Sullo sfondo la ricattatoria insistenza, condivisa da molti media internazionali, sui catastrofici effetti di un eventuale successo del no. Si parlava di borse in picchiata, tassi del debito pubblico in aumento con conseguente impennata dello spread rispetto ai titoli tedeschi, alcune banche a rischio fallimento, la possibile uscita dell’Italia dall’euro e dalla stessa Unione Europea. Invece i mercati, come già era accaduto per Brexit e per la vittoria di Donald Trump, almeno all’inizio hanno reagito senza scomporsi. Due fra le principali agenzie di rating, Fitch e Standard & Poors, fanno sapere che l’esito del referendum non comporta di per sé una valutazione al ribasso del sistema Italia. Dopo i primi titoli sensazionali, la stessa stampa internazionale ha cominciato a considerare con freddezza la nuova situazione.

Il voto lascia ovviamente inalterati i rapporti di forza parlamentari. Il Pd dispone della netta maggioranza che gli fu garantita dalla vecchia legge elettorale, la cui dichiarata incostituzionalità non pregiudica la legittimità del parlamento comunque eletto. Tocca dunque al Pd, come ha riconosciuto il vertice di Forza Italia, assicurare gli adempimenti del caso e formulare proposte politiche. Ma nel Pd Renzi, che resta segretario, deve vedersela con un’opposizione interna rafforzata dal voto referendario, che non gli perdona l’incredibile parabola impressa al partito. All’indomani dell’insediamento, quasi tre anni or sono, poté festeggiare una travolgente vittoria alle elezioni del parlamento europeo, con il Pd al 41 per cento. Il giovane presidente aveva il vento in poppa, una sconfinata ambizione, una solida maggioranza: ma ha peccato di eccessiva fiducia in se stesso.

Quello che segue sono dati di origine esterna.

Genes (844): DUSP5, RNF213, GPR65, LPAR3, SLC7A11, CORO2A, TIMM50, ICAM1, SGSM1, PARD6B, FZD7, TRIM32, GNA15, OAS2, EHHADH, IFT172, SAMD9L, LTA4H, ITGB3BP, DYNLT1, CCL7, SERPINB9, B4GALT6, APOL4, SLC15A3, LIPA, ZNF516, PCNX1, NEDD4L, FADS1, FRK, FOS, TMEM132A, SLFN12, PFKFB4, MPHOSPH6, IL16, GBP3, HYAL3, DLX4, CGAS, GTF2IRD1, TMEM106A, LRPPRC, PIK3R6, DUT, FAR2, WEE1, PROC, GUF1, TNFRSF21, SLC25A30, BPGM, UTP20, TNFAIP6, MYO1G, PMEPA1, PLPP1, FARSB, TNNI2, APBA3, HS3ST3B1, TLE1, TPD52, SAA1, ASCL2, MDH1, MLF1, HGF, MGST1, RBM19, CHIT1, REEP4, PDGFA, TRERF1, DLEU7, GIMAP6, GINS1, CD84, CCNA1, GGT5, MRM3, CPEB3, RPP40, ZNF674, THEM4, ANPEP, G0S2, ATP2A3, LONRF3, CCR1, MOB3C, AIG1, FGFR1, LTB, TMEM91, IL6, TLR4, TOR1B, SPATA18, GBP2, ZFP36L1, GOLM1, ACP5, ZBTB8A, ELMOD3, ACADM, EVA1B, MRPS5, MFSD12, SEMA4B, GIMAP5, UBE3D, CAV1, MSMO1, BLM, WDHD1, MID1IP1, DGKH, PAPLN, SLC25A20, CELSR1, ENDOD1, USP54, EID2, DDIT3, PSAT1, ZNF260, TRIM2, SIRPB1, DOCK5, SLC22A4, CENPS, ATF4, TRIM52, CISD2, SLC38A1, CXCL11, RSAD2, STAT1, SLC25A29, ADCY3, TMTC4, ALPK3, KCNJ14, GIMAP4, CHCHD10, TRIM21, P2RY1, TLNRD1, BCAT1, PCBP4, TNFSF13B, PELI3, RUNX1, LAMP5, BCAS3, TIAM1, B3GALNT1, ZNF503, SLC31A2, S100A12, EARS2, CDCA7L, BCL9L, IKZF4, FGD2, TMEM255B, FAM117A, PKD1, MVD, QTRT1, SLX4, HAPLN3, CCDC15, FCHO1, CNIH3, RAB6B, WWC3, H2BC12, DNA2, FTCDNL1, PRKDC, PSTPIP2, SIGLEC5, DGKG, TRIM14, ARMH1, CLEC4E, PXDC1, FDFT1, RESF1, STX11, RPS6KA2, ERC2, FLNA, FAM43A, ANKRD12, CCP110, TMEM140, DGKI, GAL3ST4, PLEKHH1, ZFYVE27, B3GNT8, MMS22L, SOBP, POLR1E, GPAM, AP1S3, RNFT2, KAZN, PFDN5, CCDC112, MCL1, FHL2, FAXDC2, METRNL, CYP27A1, MCM6, SLC25A35, TMEM229B, NAP1L1, ACOT9, IFT122, SCD, SORBS1, KCNJ10, NECTIN4, NUFIP2, ZBTB34, CRLF3, RTP4, TRPM2, TIMELESS, DDX11, SLC7A8, EPB41L1, GAREM1, TGFBR2, FES, ADAM8, TMEM236, IL12RB1, GCAT, UGP2, PRIM1, LILRA6, IL31RA, GEM, TPRG1, C1QBP, MPV17L, NCF1, TNFSF10, ITGAX, ZSWIM3, CD274, DNPH1, ADGRG5, ADM2, IFIT5, DMTF1, TNF, TTC8, TNC, ZSWIM1, IFIT3, KBTBD6, EIF4A1, JUP, SDR39U1, TIFA, LRG1, H2BC21, GPNMB, IQGAP3, MCOLN3, TNS2, MNS1, LILRB3, NOL3, MCM5, ETV7, RBM4, APOBEC3G, NET1, C1orf159, SH3D19, PLCL1, TBCC, CIP2A, ISG15, CLYBL, RTKN, FARP2, OTOA, PHB1, NHP2, COL18A1, CEACAM3, GPHN, GBP7, PCLO, CTSK, ROBO1, LYPD5, PSMB9, COL6A1, BRCA1, NFATC2, RASAL2, ELMO1, EMILIN2, ALG8, DTX3L, PSRC1, TLCD2, DNAJA3, CD300A, CDPF1, SYNE2, CUL1, PTPRE, AIM2, IFI27, ZNF316, NDUFS3, FANCE, TACC2, HCST, C21orf91, TNNT1, ANKRD13D, FAF1, SEPTIN4, NANOS1, CHCHD6, SYP, PARP14, ALDOC, BAZ1A, SENP7, NOC4L, CDH23, CTTN, ZNF552, INSIG1, ZFAND2A, ADGRE1, C3orf18, ASS1, MAP2K6, MPEG1, TAF1A, CYP2U1, SSTR2, ZNF660, PHF23, NPTXR, DCUN1D3, PHLDB3, DLL3, APOL3, NTN1, RGS14, TIMP3, CEACAM21, LYSMD2, FNIP2, XKR8, FCGR3B, GCH1, HCAR3, HSPA6, TRMT1, ATP1A1, KCNJ15, IRF7, TOR4A, ICAM2, TMIGD3, LDLR, GBP4, IMPDH2, HHAT, TIPIN, SH3RF3, NDUFA10, PCK2, SRM, FDPS, MECR, ZNF276, SMC4, FGL2, EFNB1, H2BC11, LARS1, STAMBPL1, GLRX, CD40, NRN1, EXOSC8, CPT1A, AFAP1L1, SASH1, FCER1G, TMEM43, RANBP3L, SLC16A6, FGD3, KREMEN1, ATAD2, SCN9A, CPAP, RNASEK, FAM50B, TAL1, ANKRD22, AAAS, CLEC6A, ZNF136, CFB, C1GALT1, IDO1, TMEM117, ZBTB20, PLAAT4, PLCD1, NCKAP1, PAQR8, FMO4, ZBTB6, WDFY2, ZDHHC2, SLC39A10, CADM1, ALCAM, ZBTB7C, TMEM223, KAT2A, AAMDC, TBC1D2, VWA8, CSTA, SREBF2, TMEM131, POU3F1, GUSB, IL1A, DNM3, STARD10, MOSPD1, ZBTB39, ATIC, ZNRF1, ITK, TIMM10, POLA1, FOXN2, DAPP1, CLDN1, HSPG2, CCL18, TNFAIP2, SMCO4, MAFB, ZDHHC9, SHISA4, FCMR, NUMB, WSB1, ZNF738, PLPPR2, COL6A2, TASL, ADAP1, NDRG4, DDX51, IFI35, SNX14, WDR74, ZNF211, IL18BP, TIFAB, CYB5R5, CCDC34, HSPBP1, SELPLG, MRPS35, DUS3L, EPB41L2, SLC25A25, BBS5, CAB39L, ABCB1, CTSO, IL15RA, GDF15, ARRDC3, INSR, LRRC8C, CCL2, TMEM50B, DDIAS, GIMAP7, UPP1, GPR35, MAP3K13, BTN2A1, HIVEP2, STEAP4, CYGB, CD9, TENT4A, SPEG, VWCE, PIK3R5, PLEKHA7, ASF1B, ASPNAT, CCL8, KDM7A, SGK1, SCARF1, ATP7B, ARID4B, DEXI, IL11, RAP1GDS1, PLA2G4A, NCR3LG1, ACOD1, FNBP1, ERAP2, MVK, DPF3, TENT5A, MAP3K8, MRPL24, MAP10, DUSP8, PEMT, SRPRB, CLCN5, SH3RF1, CHEK1, EDN1, WSCD1, XRN1, GBP5, CASP7, ZNF230, OAS1, ATAD5, MMP25, SPSB1, EXT1, SNX11, MYL12A, TYMP, TMPO, SCAMP5, HMGCR, QSOX1, EXOC8, CASP1, LONP1, ALDH5A1, CLEC12A, ZNF26, NCS1, GGCT, CDK4, SDC1, GLIPR2, THBS3, ADGRG1, DNAJC9, FEM1C, FLRT2, PBXIP1, TNFRSF12A, SERPINF2, WDR5B, SLC1A2, JAK2, CLDND1, ZNF22, FYN, PTGFRN, ABCB8, SOCS1, IFITM1, MMP10, H3C6, MTFR2, AMZ1, SAA2, CASP5, CSGALNACT1, DTX1, ISG20, SLC5A6, DUSP19, PRR5L, ABCA2, TBC1D10C, NAB1, P2RY14, AMOT, DOP1B, CYB561, MUC1, PPM1N, CHST14, MPC1, ABCG2, FOCAD, DKK2, FNDC10, MMAB, ZBTB7B, CCDC8, BNIP3, TRIB1, ACACA, IRAK2, TRIM36, CHAC1, BIRC7, ADK, AHNAK, PRRG4, EGR1, APAF1, GUCY1A2, RARA, CYP1B1, MTM1, TRAFD1, THEMIS2, U2AF1, CDC42SE2, OSBPL6, COL4A1, FCGR1A, PSD3, NTHL1, ARAP3, LAG3, CDK18, NCAPD3, EFNA4, TDRD3, APOL2, SCG3, APOC1, PTPRG, ALDH7A1, ZCCHC3, JAKMIP2, DHCR7, B3GNT5, KNTC1, EEF1AKMT4, CXCL10, AXL, EXTL1, CTSV, SMAD3, CALHM6, PIAS2, NR2C2AP, SLC30A2, LRRC3, AKR7A2, NME1, LPIN2, CAD, BCAR1, FSBP, PPP1R16A, AKAP17A, NUP188, UCK2, MAGI3, SMC2, TAF9B, GCNT1, CSRNP1, BANK1, HELZ2, NINL, KLF3, IL1B, LGALS12, CACFD1, VAMP5, BTN3A3, COCH, PCSK7, AGPAT3, IRF1, BIRC3, XPO6, MSRB1, TRIB3, VCPIP1, SIGLEC16, SH2D2A, ZRANB3, CH25H, IPO5, HEG1, TAP2, DHRS9, GLCCI1, STING1, FKRP, BATF, TAP1, APOBEC3F, RNF19B, SAAL1, SLC20A2, ITGAD, SOWAHD, IGFBP2, ITGB7, GRIN3A, MSANTD3, DNAAF5, PEAK3, MEFV, MSANTD2, POLE, NCF4, SYNGR2, TTC3, ITGB5, EBP, ATP13A2, APOL1, HAMP, PPP2R3B, GRAP, RRAD, VARS1, PROB1, PYHIN1, NLRC5, TAGAP, H2AC6, DHDH, GFUS, GAS2L3, RHEBL1, ERG28, CNKSR3, SRGAP2C, KIF21A, APEX2, MIS18A, IFIT2, MAP3K6, C19orf38, LARGE1, FBXO32, ACSL1, EEF1B2, PDE1B, APOL6, NEDD4, ADRB2, ONECUT2, DOP1A, MICAL3, SSH3, POLB, EME2, PRADC1, SNX20, MRM1, PPP1R3B, SLC25A28, CHST7, TFAP4, CCDC85C, URB2, TPST1, GPR84, RBBP9, TBL2, TSEN34, INHBA, IFT81, HIRIP3, IFI44L, PATL2, TMEM176A, BTN2A2, TXN, STEAP1B, ZNF786, IARS1, HMGB2, ATP6V0D2, NAF1, NDUFV1, B3GNT7, CASP4, ITPKB, ASB2, CYREN, SLC25A37, MSI2, MTMR2, FBXW9, H2BC5, LIG4, NREP, GBP1, BHLHE41, RPL10A, PARP9, SERTAD3, CMPK2, FBXO6, RFC4, MRTFB, C5orf15, NUDT6, SLC35E4, HLA-DQB2, ADAMTS15, TMEM60, EXOSC5, SLC1A5, BCL2L14, INSIG2, CD22, IL15
Column: 401_2025_2878_MOESM1_ESM.xlsx-Pro-inflam_PGE2_vs_veh_-_unique-Unnamed_0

 Del resto questo è un po’ dappertutto tempo di resa dei conti. Circola in rete una foto di gruppo assai significativa, scattata lo scorso aprile al vertice di Hannover. Vi si vedono cinque leader internazionali: Cameron, Obama, Merkel, Hollande e Renzi. Di costoro, soltanto la Cancelliera è tuttora in sella e si prepara al giudizio degli elettori per un eventuale quarto mandato. Cameron ha perduto la scommessa della Brexit, Obama termina il secondo quadriennio alla Casa Bianca senza poter rimettere la presidenza in mani amiche, Hollande travolto dai sondaggi ha dovuto rinunciare alla ricandidatura. E ora Renzi seppellito da una valanga di no alla sua proposta riformatrice. Avanzano nelle democrazie occidentali le forze anti-sistema. In controtendenza l’Austria, dove nel ballottaggio per la presidenza il candidato ecologista Alexander Van der Bellen ha sbarrato il passo all’ultranazionalista Norbert Hofer. Si temeva anche a Vienna il trionfo del populismo anti-Bruxelles, così non è andata. Una boccata d’ossigeno per l’Unione Europea che ora attende col fiato sospeso il voto del 15 marzo in Olanda, dove i sondaggi danno favorito il demagogo Geert Wilders, e quello francese in programma il 23 aprile e il 7 maggio, quando le legioni lepeniste muoveranno all’assalto dell’Eliseo.